North Korea will send a secretary of its ruling Workers' Party to Seoul Friday to pay respects to the late former South Korean President Kim Dae-jung, according to the North's official Korean Central News Agency Thursday.
"Upon authorization of Kim Jong-il, chairman of the DPRK National Defense Commission, a special envoy group led by Kim Ki-nam, secretary of the Central Committee of the Workers' Party of Korea, will visit Seoul from August 21 to 22 to mourn the death of ex-President Kim Dae-jung," the KCNA was quoted as saying in a one-sentence dispatch from Pyongyang.
Kim died of complications from pneumonia Monday at 85. A state funeral will be held Sunday at the National Assembly in Yeoui-do.

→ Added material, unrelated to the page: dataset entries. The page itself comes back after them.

Paper: PMC11582630
Source: Rummagene, which extracts columns of genes from supplementary tables. Genes are given as human symbols even where the study used another organism, and not in the table's order.

Column: 41598_2024_79688_MOESM2_ESM.txt--Gene
Paper: PMC7498599 (part 22 of 24)
Source: Rummagene, which extracts columns of genes from supplementary tables. Genes are given as human symbols even where the study used another organism, and not in the table's order.

Column: 41467_2020_18508_MOESM11_ESM.xlsx-ICM_JUN-Unnamed_1
Caption: they translocate into the nucleus at the early 1-cell stage in mice39 and the 4-to-**8**  Supplementary Data 8
Paper: PMC9279703
Gene lists read by software from the paper's tables and supplementary files (Rummagene). Names were converted to human gene symbols, whatever the organism studied; row order is not kept.

Column: Data_Sheet_2.xlsx-supplement_Table10-gene
Caption: Click here for additional data file
Genes (92): SFRP5 MXRA5 TGFBI PHLDA1 MTCL1 CEL SUSD4 DIRAS3 HEXB SOSTDC1 TNNI1 KCNK3 NTM LTBP2 STXBP6 DHRS9 IGFBP2 CPLX1 BCHE OXCT1 COG5 SLC7A11 ENOSF1 DGKI BEX2 GADD45G VIT RNF216 RASD1 NR4A2 RPL3L GSTT2 KLF10 CCND1 ATP13A3 DAPK2 TRDN PDE8B LBH NCOR2 GPR22 GHRH GPNMB P2RX5 RELN KCNN2 BLM EXT1 CPLX3 COL21A1 SPP1 GALNT16 LGR6 MYBPC1 HOGA1 MPP3 HLF TMEM178A SLC26A9 COMP MT1X KIFAP3 CPNE5 G0S2 MCOLN3 ART3 GRB14 C1orf105 HTR2B RALYL ANGPTL2 SELENBP1 ATP1B4 HSPA2 CRLF1 NES TNNT1 SLN OTOGL ASTN2 SLC16A14 COLQ ANKRD23 LOXL1 PPP1R1A LRRC49 SLC27A6 CHGB CNTN3 NPPB AKAP3 LRRN3

Column: Data_Sheet_2.xlsx-supplement_Table11-mRNA
Caption: Click here for additional data file
Genes (83): BLM STXBP6 BCHE RASD1 COMP LGR6 GPR22 KCNK3 DHRS9 LTBP2 SELENBP1 HEXB TRDN AKAP3 OTOGL CPNE5 CRLF1 VIT COL21A1 CNTN3 TMEM178A GPNMB SUSD4 NTM GRB14 CHGB ART3 CCND1 EXT1 TGFBI ENOSF1 OXCT1 SFRP5 COG5 RALYL HTR2B ANKRD23 SLC27A6 MPP3 LRRC49 GALNT16 ATP1B4 SOSTDC1 BEX2 PPP1R1A NES DGKI P2RX5 MXRA5 HSPA2 SLC16A14 LRRN3 GADD45G SLC26A9 MYBPC1 IGFBP2 TNNT1 GHRH KIFAP3 NR4A2 TNNI1 RNF216 KCNN2 RELN COLQ CPLX3 LBH SLC7A11 MTCL1 NPPB RPL3L ASTN2 ANGPTL2 HLF ATP13A3 PDE8B PHLDA1 SPP1 DAPK2 MCOLN3 LOXL1 KLF10 HOGA1
Paper: PMC4924690
Source: Rummagene, which extracts columns of genes from supplementary tables. Genes are given as human symbols even where the study used another organism, and not in the table's order.

Column: oncotarget-07-13945.nxml--Potential_PCa_antigen_Biomarkers
Caption: be challenging. We analysed a series of 67 patients' sera for autoantibody response to **1**  Characterization of 41 discovered potential serologic antigen biomarkersDPPA4CEACAM1 Isoform 1NY-ESO-1FGFR2RAFZNF165TKTL1 (Isoform a)MAPK3CAMELLDHCBORIS BOSPANXA1ROPN1Ap53 S392Ap53 L344Pp53 C141Yp53 K328Rp53 S15Ap53 T18ACDK2MAGEA11FESOIP5SSX2AGAGE5MAGEB5EGFRCCDC33CSAG2DDX53CT47.11p53p53 Q136XMAGEB6PBKCAML1COL6A1GAGE1PRKCZp53 S46AMAGEB1
Genes (27): GAGE1, PRKCZ, EGFR, L1CAM, MAPK3, MAGEB1, SPANXA1, ZHX2, CTAG2, ZNF165, CCDC33, CDK2, MAGEA11, ROPN1, MAGEB5, DDX53, FES, LDHC, CT47A11, OIP5, FGFR2, MAGEB6, PBK, COL6A1, GAGE5, CSAG2, DPPA4
Paper: PMC13185549
Source: Rummagene, which extracts columns of genes from supplementary tables. Genes are given as human symbols even where the study used another organism, and not in the table's order.

Column: jvi.00264-26-s0002.xlsx-Compiled-Unnamed_3
Genes (32): FGFRL1, COL7A1, MYO10, PRKX, CX3CL1, SMAD7, PDLIM1, CLSTN2, BCL2, KITLG, ADAM23, CXCR3, HES1, EMB, NRARP, CDH24, SDC4, NTN1, ITGA4, ARVCF, SYK, ATP1B2, SDC1, CNN3, FERMT2, SDC3, ANXA1, CEL, ACKR3, LAMA1, CLDN18, TNFRSF18

Column: jvi.00264-26-s0002.xlsx-Compiled-Unnamed_5
Genes (33): SPATC1L, ANXA1, CGN, ADD3, TAX1BP3, IQSEC3, AKR1C1, BCL2, AFAP1, PDGFA, RINL, FERMT2, VASH1, YES1, SMTN, FHOD3, TNNI2, CDC42EP4, SAMD14, COTL1, MYO10, ACTR3B, PDGFB, ONECUT2, PHPT1, ARHGEF6, DBN1, S100A4, CX3CL1, CNN3, ADD2, PDLIM1, ITGA4

Column: jvi.00264-26-s0002.xlsx-Compiled-Unnamed_7
Genes (40): PDLIM1, KITLG, FOXO4, STAT3, SDC3, INSM1, ANXA1, SDC4, P2RY1, ITGA4, XCL1, SCARB1, TNFRSF14, HES1, TUBB2B, ADD2, CX3CL1, LGALS3, ZSWIM6, SOX8, PRKX, ATP1B2, TBX21, ACKR3, CXCR3, TNFRSF18, PTPN22, PDGFB, SDC1, LAMA1, BCL2, PDGFA, WNT11, GYPC, YES1, CLDN18, LMO4, STRIP2, ONECUT2, NTN1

Kim Ki-nam, one of Kim Jong-il's close aides, handles propaganda and history education, but has also accompanied the North Korean leader on his outdoor activities.
The secretary also visited Seoul in 2005 for a festival to celebrate Korea's liberation from the Japanese colonial rule and called Kim Dae-jung at the Severance Hospital, where the former president was hospitalized for pneumonia.
Kim Dae-jung had a summit meeting with North Korean leader Kim in June 2000, the first of its kind since the separation of the two Koreas after the peninsula's liberation from Japanese rule in 1945, to produce rapprochement measures.
Among them are tour projects that bring South Koreans to North Korea's scenic Mt. Geumgang and its medieval capital city of Kaesong, and a joint industrial park in Gaeseong near the South Korean border.
The visit could serve as a possible catalyst to break the ice in inter-Korean ties after the inauguration of hard-line South Korean President Lee Myung-bak early last year.